Прочитать еще одну рукопись, из тех, которые он спас от огня, ему помешало чудесное видение, внезапно представшее перед ним; по крайней мере, все сочли это видением, но то была пастушка Марсела: она появилась на вершине горы, у подошвы которой пастухи рыли могилу, и была она так прекрасна, что красота ее мгновенно затмила блеск своей собственной славы. Те, что видели ее впервые, молча вперили в нее восхищенные взоры, но и те, которым часто приходилось видеть ее, были поражены не меньше тех, кто никогда ее раньше не видел. Амбросьо же, едва увидев ее и не в силах будучи сдержать свое негодование, молвил:

– Для чего ты сюда явилась, свирепый василиск окрестных гор? Для того ли, чтоб поглядеть, не хлынет ли при твоем приближении кровь из ран несчастного, у которого твоя жестокость отняла жизнь?
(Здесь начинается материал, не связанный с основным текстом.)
Paper: PMC7202060 (part 2 of 3)
Source: Rummagene, which extracts columns of genes from supplementary tables. Genes are given as human symbols even where the study used another organism, and not in the table's order.

Column: EMBR-21-e49248-s003.xlsx-dif_expression_N_vs_87y-gene_symbol
Caption: efficiency (Fig 3A–D). Moreover, targeted transcriptomic analysis (see methods section; Fig 3E and F; **Dataset EV1**)  Dataset EV1  Click here for additional data file
Paper: PMC12304916
Gene lists read by software from the paper's tables and supplementary files (Rummagene). Names were converted to human gene symbols, whatever the organism studied; row order is not kept.

Column: mmc2.xlsx-Table_S1-Unnamed_0
Genes (7): AMBRA1, ARHGAP1, ATG13, FGFR3, FOXK2, PEX16, PHF21A
Gene lists read by software from the paper's tables and supplementary files (Rummagene). Names were converted to human gene symbols, whatever the organism studied; row order is not kept.

Genes (9): CD19, CD4, CD68, CXCL5, ICAM1, MMP3, SELE, TNFRSF11B, TNFSF11
Column: 20020205.nxml--Mouse

Paper: PMC2194257
Column: srep21181-s4.xls-Male_biased-Unnamed_24
Caption: Supplementary Dataset 3
Genes (347): AASDHPPT, ACAT2, ACOT7, ACTL6B, ACTR10, ACTRT3, AK6, AKR1C1, AKR1C2, ANKRD46, ANXA2, AOAH, AP1AR, AP1S1, ARL4D, ARL6IP1, ARL6IP5, ARMCX1, ASNS, ASS1, ATL1, ATP5F1C, ATP5IF1, ATP5MC3, ATP5MK, ATP5PD, ATP6V0B, ATP6V1G2, ATXN10, B3GALNT1, B4GALT6, BASP1, BCAS2, BCHE, BEND6, BEX1, BEX2, BEX5, BSPRY, BTBD10, BZW2, C1QL4, C1orf52, C1orf53, C2orf80, C8orf76, CABCOCO1, CALM2, CALM3, CAMK2D, CAMK2N1, CCDC85A, CCNB1, CCT2, CD200, CD247, CDC42, CENPW, CEP15, CFAP36, CHGA, CHMP5, CHRNA3, CISD1, CISD2, CLEC2L, CNIH3, CNTN6, COA6, COMMD10, COPS3, COPS4, COX7A2, COX7A2L, COXFA4, CPLX3, CPNE7, CPNE9, CREG1, CRH, CRMP1, CRTAC1, CXADR, DCK, DCUN1D5, DDX3Y, DKK3, DR1, DSTN, DYNC1LI1, EEF1A2, EGFL6, EID1, EID2, EIF1AY, EIF4A2, ELOVL4, ENO2, EPCAM, FABP3, FAM163B, FAM174A, FAM216A, FAM241B, FAM3C, FBXW7, FGF13, FKBP1B, FKBP3, FXYD6-FXYD2, GABRD, GALNT14, GAP43, GDAP1L1, GGH, GHRH, GLRX3, GNG13, GNG2, GNG3, GOT1, GREM2, GUCA1A, GUCY1B1, H2AC25, H2AZ1, HACD1, HEBP2, HINT1, HMGCLL1, HPRT1, HS6ST2, HSPA13, HYAL3, ICAM5, INA, ITFG1, JAZF1, JPT1, KCNF1, KCNIP4, KCP, KDM5D, KHDRBS2, KLHL13, KRT222, KYAT3, LEMD1, LGALS3, LHX9, LIN7B, LMAN1L, LRRC49, LY6H, LYPLA1, MAEL, MAGED2, MAGEH1, MAL2, MAP2K1, MATK, MB21D2, MDH1, ME3, MFSD2B, MGST3, MICU3, MINDY3, MLLT11, MMD, MOAP1, MORF4L2, MRAP2, MRPL1, MRPL15, MRPL3, MRPS23, MTX2, MZT1, NAA20, NANS, NAP1L2, NDFIP1, NDFIP2, NDUFA12, NDUFA5, NDUFAB1, NDUFAF4, NDUFAF5, NDUFB3, NDUFB6, NECAB2, NECAP1, NELL1, NELL2, NFU1, NIPSNAP1, NIPSNAP3A, NLGN4Y, NME1, NNAT, NPPC, NPTN, NPTX2, NREP, NRN1, NSG1, NT5C3B, NTS, OLA1, OLFM3, OTX2, PAK1, PCDH11Y, PCMT1, PCOLCE2, PCP4, PCP4L1, PEX26, PFDN4, PFKP, PFN2, PKIB, PLPPR3, PLPPR5, PNCK, POLR2K, PPP1R14C, PPP3CB, PPP3R1, PRKAR2B, PRL, PRMT6, PTS, RAB2A, RAB33A, RAB3A, RAC3, RAP1GDS1, RARS2, RASGEF1B, RASGRP2, RBP1, RCN2, RFK, RIPPLY2, RIT2, RNF175, RPL39L, RPL9, RPS4Y1, RSL24D1, RWDD2B, SCG5, SCOC, SDHAF4, SDR16C5, SERPINF1, SHOX2, SLA, SLC1A6, SLC25A4, SLC32A1, SLF1, SMIM18, SMPX, SMS, SNCA, SNCG, SNX10, SNX4, SPATA22, SPINT2, SPTSSB, SST, STMN1, STMN2, STX1A, STYK1, SUB1, SUMO3, SYNPR, SYP, TADA1, TAFA1, TAFA2, TAFA4, TAGLN3, TCEAL1, TCEAL7, TCF7L2, THOC7, TIMM17A, TMEFF1, TMEM14A, TMEM163, TMEM183A, TMEM35A, TMEM65, TMEM70, TMSB10, TMSB15A, TMSB4Y, TP53I3, TRMT10C, TRNP1, TRUB1, TSPAN13, TSPAN2, TSTD1, TTC9B, TUBA1A, TUBA1B, TUBA1C, TUBA4A, TUBA8, TUBB, TUBB2A, TUBB3, TUBB4B, TUSC3, TXN, UBE2N, UBE2T, UCHL1, UGCG, UQCRHL, UROS, USP9Y, UTY, VAMP2, VCPKMT, VDAC1, VGF, VMP1, VPS29, VSNL1, VSTM2L, VWC2, WDR54, WNT10B, WNT4, YWHAH, YWHAZ, ZCCHC12, ZFY, ZHX1-C8orf76
Paper: PMC544853
Gene lists read by software from the paper's tables and supplementary files (Rummagene). Names were converted to human gene symbols, whatever the organism studied; row order is not kept.

Column: 1472-6750-4-32.nxml--Protein
Caption: The 30 proteins chosen for this expression study are listed in Table **1**  Proteins for expression study with selected featuresCASP2CCND2CD44CDK2CDK4CDKN1BCDKN2AEfna1Efnb2EGFREpha2Ephb2Fli1FOSGATA2GFPGRB2HRASJUNMADMAXMdm2MMP1RAF1Trp53
Genes (17): RAF1, GRB2, CDKN1B, CD44, CDK4, JUN, GATA2, MAX, FLII, CDKN2A, CCND2, CASP2, EGFR, MMP1, CDK2, HRAS, FOS
Source: Rummagene, which extracts columns of genes from supplementary tables. Genes are given as human symbols even where the study used another organism, and not in the table's order.

Genes (262): AATF, ABCA2, ABCG1, ABCG5, ACADM, ACSL1, ADGRL3, AFMID, AGAP2, AIFM1, AJUBA, AMIGO2, ANO8, ANXA5, ARL2BP, ASXL3, ATAD5, ATP6V0E2, ATP6V1G1, ATP8B4, ATXN10, BLM, BNIP3L, BRMS1, C17orf78, C1QL4, C1QTNF3, CAPN1, CAPRIN2, CC2D1A, CC2D1B, CCDC3, CCDC6, CCL5, CCNF, CCT3, CD180, CDC25A, CELSR1, CENPL, CERK, CFAP53, CHFR, CLIC6, COL6A3, COPS3, COQ10A, CRB2, CRTC2, CRTC3, CSAG1, CSNK1G1, CX3CR1, DBP, DCDC2, DDHD1, DGCR6, DKC1, DNAAF2, DNAH2, DNAJC2, DPY19L4, DSC2, DUSP18, ECM1, ENOX2, ENPP7, EPB41L4B, EPOR, ERI1, FAM194C, FAM222B, FBXO27, FKBP15, GALNTL5, GC, GFAP, GIT1, GJC1, GLI2, GNG2, GNL1, GPX5, GRIP1, H2AC14, H2AC6, H2BC11, H2BC13, H3C1, H3C12, H4C1, H4C13, H4C2, H4C5, HMGA1, HMGCS1, HNRNPA1, HNRNPH3, HPRT1, HYCC2, IDH2, IGFBP7, IL17RC, IMPA1, INTS7, INTS8, ISYNA1, KCNJ4, KIF20A, KLHL15, KLHL20, KREMEN1, KRT15, KRT28, KRT4, KRT78, LARGE1, LCN9, LHX1, LPGAT1, LRRC4, LY6G5B, MAGEA12, MARK2, MINAR1, MIP, MIPOL1, MLN, MPP1, MRPL52, MRPS11, MRRF, MSS51, MX1, MYL3, MYO5C, NBR1, NDUFB3, NFE2L1, NKAPL, NKIRAS1, NME5, NOM1, NOP9, NOSIP, NPAP1, NPEPPS, NPRL3, NR1H2, NRXN1, NSUN6, NUDT19, NXPE3, OASL, OR2B6, ORC1, OSBP2, OXTR, PAIP1, PAK1, PAPOLA, PAQR4, PBXIP1, PCGF1, PGAP6, PIR, PLEKHB1, PLPP2, PLPP7, PNPLA5, POLA1, POLD1, POLR2D, POLR3K, PRAME, PRDM14, PROSER1, PRRT3, PRSS33, PTCD1, PTGES, PVALB, RARB, RASD2, RASGRP2, RASL10A, RC3H2, RFX7, RHCG, RIOK1, RNASE8, RNF152, RTN4RL2, SAMD1, SASS6, SDCBP2, SEL1L, SEPTIN4, SERPING1, SIRPA, SLC22A13, SLC25A12, SLC29A2, SLC35D2, SLC35E4, SLC39A1, SLC45A3, SLC51A, SLC6A3, SLC71A1, SMARCC1, SMC1B, SMIM29, SNAPIN, SNURF, SOAT2, SPDYA, SPRYD4, SRRM4, SSUH2, ST3GAL5, ST7, STK17A, STK39, SYNGR2, TAS2R1, TBL1X, TBXA2R, TEX14, TFCP2L1, TFF1, TK1, TNFSF11, TNNI3, TOMM40, TRAF4, TRAM1, TRHDE, TRIM65, TTLL5, UBE2W, UCHL3, USE1, UXT, VHLL, WDR37, XK, ZBTB22, ZDHHC20, ZMYM2, ZNF184, ZNF264, ZNF35, ZNF502, ZNF506, ZNF527, ZNF569, ZNF570, ZNF629, ZNF830, ZNF875, ZNF91
Column: pone.0031414.s013.xlsx-SuppTable8-Gene_Symbol
Caption: that 290 genes have different chromatin state patterns compared to the normal differentiated cells (**Table S8**)  List of genes whose chromatin states are significantly different between the normal and cancer cell lines. (XLSX)  Click here for additional data file
Source: Rummagene, which extracts columns of genes from supplementary tables. Genes are given as human symbols even where the study used another organism, and not in the table's order.

Genes (741): TBX3, ZNF148, RORC, ARX, SIRT2, ZNF24, SREBF2, STAT5B, CDX2, RNF14, NAB2, POLR1H, HOXB7, POU5F1, POU2F1, XBP1, NFYA, ATRX, NFRKB, ZNF175, MEN1, PTMA, IKBKB, RXRA, GZF1, STAT5A, ARNT, SMAD2, IRF4, SIRT1, PURA, HOXC11, HIRA, ELF3, GTF2I, ASH1L, NR3C2, NFIA, FOXF1, LHX3, SALL3, ZMYND11, ELK1, NPM1, ASCL1, XRCC6, ZNF202, MEF2C, HMGA2, POU1F1, IRF5, SKIL, MEF2A, NFATC3, SREBF1, CHD8, LRRFIP1, NR2F1, RARA, NCOA3, IKZF1, MAF, NRF1, TEAD4, CTCF, SSB, CUX1, HIF3A, ZNF383, TEF, NAB1, MECP2, HDAC3, POLR1A, NR1D1, HDGF, APBB1, SRY, STAT1, DDIT3, DLX5, HNF4G, HR, FOXL1, E4F1, SOX10, NFIB, ID4, NCOA1, TBX5, NSD1, RORA, JARID2, FHL2, PHOX2A, TP53BP1, NCOR1, HEY2, SEC14L2, L3MBTL1, SIX1, POU2F2, POU4F1, NR2F2, IRF2, CTCFL, BTG2, PAX6, PARP1, ZNF160, AIP, FOSL2, SIM2, NFIX, SOX5, HOXC10, ELF1, GLIS3, NFKB1, APEX1, PTTG1, TSG101, DNMT1, CLOCK, VHL, MAX, GCM2, HOXA4, TTF2, ZBTB7A, CNOT8, NR5A2, HOXB13, BACH2, NR4A2, HNRNPD, BARX2, UBP1, MSC, ESR1, GATA5, EIF2AK2, CNBP, SMARCA1, MED15, ZBTB17, HES1, E2F8, TP53, ELL, PREB, MBD1, REST, DEAF1, TCEAL1, HOXA7, DLX4, ABL1, USF1, KLF7, PBX1, ARID1B, ATF1, ZIC2, ZNF410, MLLT10, PER1, KHSRP, HIVEP2, ERF, FOXO4, CRABP2, HOXB4, PLAGL2, RFX1, RELB, NFYC, KLF16, TCF4, KLF8, MRTFA, BDP1, E2F5, SPEN, BCL11B, NR3C1, PGR, STAT3, ELF4, STAT6, MAZ, ATF7, RBL2, RUVBL1, MAFB, POU3F2, MITF, HIPK2, FUBP3, NEUROD1, PAX5, ERG, ETV4, GATA6, EN1, AIRE, CEBPD, TFAP2C, FOXJ1, TSC22D3, KLF6, SP1, NFE2L2, TCF7L2, ISL1, DLX3, NOTCH3, CRTC1, HLX, ETV1, AHR, ETV6, MLX, MTA1, KAT2B, POU3F1, GFI1, TIAL1, TBPL1, GTF2B, SRCAP, LEF1, HAND2, TFDP3, NFATC4, VEZF1, ZBTB16, ATF3, MXD1, FOSB, KLF11, DEK, MAFK, TCF21, ATF6, RELA, E2F7, KAT6A, FLI1, IRF3, FOXP1, UHRF1, HDAC2, HOXA1, PRDM1, MCM6, TAF1, SRF, EZH2, NR1I2, GATA2, ARID1A, HINFP, JUND, CTNNB1, HLTF, HOXA10, IRF6, RB1, POU2F3, KLF9, SMAD1, HTATIP2, TFAP2B, TFCP2, STAT4, LMO3, FOXL2, TRERF1, LIMD1, WWP1, SNIP1, BCL6, BRCA1, FOXO1, EHMT2, LMO2, E2F1, ZEB2, ETV2, EP300, VDR, SIN3A, FOXC1, IFI16, ZNF239, GABPB2, SCAND1, WT1, E2F3, PITX2, HAX1, RFX3, MEIS1, CEBPE, BTAF1, NFE2, BPTF, FOXD3, TRIB3, FOXK2, ARID3A, ILF2, FUBP1, NFKB2, ING2, HMGN1, ID1, OTX2, IRF1, PRDM14, CREB3, SOX3, APC, SERTAD1, LMO4, PAX2, SMARCB1, MAML1, ECD, ENO1, UTF1, GATA3, PTF1A, KLF1, MAFF, FOXA2, FOXQ1, PITX1, PHF10, ONECUT1, IRF8, PIR, CREB3L1, NKX2-5, NFKBIB, MDM4, ZNF444, HOXA9, NRL, MAFA, DDB2, JUNB, NUPR1, SHOX, SUPT3H, RB1CC1, PAX8, CEBPB, HIC1, SNAI2, SATB1, TFDP1, SOX6, MXD4, PHOX2B, SND1, KDM4B, HOPX, PKNOX1, CTNNBIP1, TAF4, MXI1, HEXIM1, TEAD1, ZBTB5, PER2, JUN, SMURF2, GLI2, RFX5, RARG, NR2C2, SETBP1, NR5A1, MTF1, ESR2, FOXP2, SPI1, HDAC4, MZF1, ASXL1, KLF12, PDX1, TBX20, DBP, SNW1, HES6, HOXC9, NPAS3, HDAC9, FUS, RBPJ, NCOR2, RFX2, USF2, THRA, MYBL1, LHX2, SALL4, NPAS2, CEBPG, TBR1, TCF12, TCFL5, EBF1, LHX4, CREM, ZNF267, NHLH2, RFXAP, SRSF1, HOXA11, BARD1, CITED2, EGR1, TRRAP, CBX7, GATA1, GCM1, MYB, NEUROG3, ZFP36L1, CBX6, SP2, PLAGL1, TBL1X, ATM, BRIP1, MYF5, PPARGC1A, SP3, GRHL1, FOXH1, MCM2, LDB1, MYBL2, NCOA4, PDCD11, SOX4, CREB1, UBTF, PIAS4, HMGN3, NKX2-2, TRIM24, GSC, MAFG, PPARA, TOB1, ELK4, CHD4, MYOCD, NFAT5, TFAP4, DNMT3L, TNFAIP3, ILF3, ZFHX3, ETS1, LMX1B, TCF3, HOXA5, NFATC2, E2F2, HMGB2, BMAL1, HSF1, ZNF143, MTA2, CBFA2T3, FOXE1, LCOR, XPC, BTF3, ESRRG, NSD2, DACH1, SLA2, ZBTB2, NR2F6, HBP1, ZNF350, MLXIPL, XRCC5, NF1, HNF4A, TWIST1, THRB, LYL1, NFE2L1, SOX11, CDCA7L, FOXM1, HEY1, CBX8, ATF4, SOX2, NKX2-1, PIAS1, EAPP, HDAC10, NR1H2, RARB, KAT5, TAF5, HDAC5, KLF3, ZNF76, MLLT3, FOXN4, ING4, BACH1, NPAS1, FOS, PAX4, NR4A3, NR1H4, TLX1, COP1, MSX1, NFKBIA, IRF9, EGR3, MBD2, ETV3, GLI3, MYC, ID2, KCNIP3, NR0B2, NR1H3, SMARCA4, RUNX2, PBX2, RREB1, ELK3, BMAL2, SFPQ, TFEB, POU2AF1, CEBPA, WWTR1, NR0B1, STAT2, ETS2, KLF4, HDAC7, SP100, FOXO3, E2F4, GABPA, EPAS1, EHF, TLE5, NR4A1, BHLHE41, ZNF217, MCM4, PPARG, SP7, ZHX2, NR1I3, PLAG1, KHDRBS1, PIAS3, NCOA2, RAD51, PITX3, NR2E3, EOMES, SPDEF, KDM2A, SF1, AATF, HNF1A, FOXF2, SPIC, MYOG, RBMX, NFIL3, FOXN1, ZEB1, JDP2, RUNX1, TCF7, GATA4, ZBTB14, FOXP3, PPARD, KLF5, SP4, PCGF2, BCL11A, MEF2D, TP73, GTF2F1, MYBBP1A, TRIM28, ONECUT2, ZFP36, PML, CIITA, CNOT7, E2F6, FOXG1, HDAC11, ZNF224, BCL3, TWIST2, TSC22D1, MED23, TGIF1, KDM4C, KLF15, YY1, TP63, SKI, NCOA6, ESRRA, TBX2, KLF13, NFIC, HSF2, SMAD7, CEBPZ, ERCC3, BIN1, EGR2, NELFCD, DNMT3A, HCFC1, ATF2, ZNF300, HOXB1, NFYB, LIN28A, NRIP1, PHB2, PAX1, RUNX3, ID3, GTF3A, PAWR, SMAD3, TRPS1, CREB5, KLF10, SOX9, CBFB, TFCP2L1, NELFB, SOX17, GBX2, EVX1, COPS5, HOXC8, CRX, TFAP2A, TBP, AR, ATF5, GFI1B, FOXA1, MSX2, SMAD4, PA2G4, GLI1, RFXANK, IRF7, PROX1, HHEX, FOSL1, URI1, BRD7, SPIB, ZHX3, ANKRD1, CTBP1, PAX3, ETV5, RBL1, NKX2-3, ZSCAN21, REL, HIF1A, SATB2, NFATC1, HLF, TRIM16, ZIC1, RBBP7, OTX1, PIAS2, MED1, HDAC1, ZNF382, MYF6, TAF12, DR1, KLF2, GABPB1, TAL1, ELF2, YBX1, TCF19, FOXA3, ATOH1, HOXD9, HOXC13, ERCC2, SUGP1, SLC2A4RG, POU3F4, HMGA1, CDX1, NANOG, NKX3-1, TBX21, ING1, HOXD1, POU4F2, MYCN, HOXD3, MYOD1, CREBBP, RUNX1T1, HOXD13, EWSR1, SNAI1, MTA3
Column: mmc2.xlsx-DGE_table_Imm-high_vs_Imm-low-TF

Для того ли, чтобы похвалиться плодами злонравия своего и, подобно жестокосердному Нерону 139, взиравшему на пожар пылающего Рима, полюбоваться на них с высоты? Или же для того, чтобы, подобно неблагодарной дочери Тарквиния 140, кощунственною стопою попрать сей охладелый труп? Говори же скорей, зачем ты пришла и чего ты хочешь от нас. Помыслы покойного Хризостома, пока он был жив, устремлялись к тебе, после же его смерти легко могут быть поглощены тобою помыслы тех, что именуют себя его друзьями.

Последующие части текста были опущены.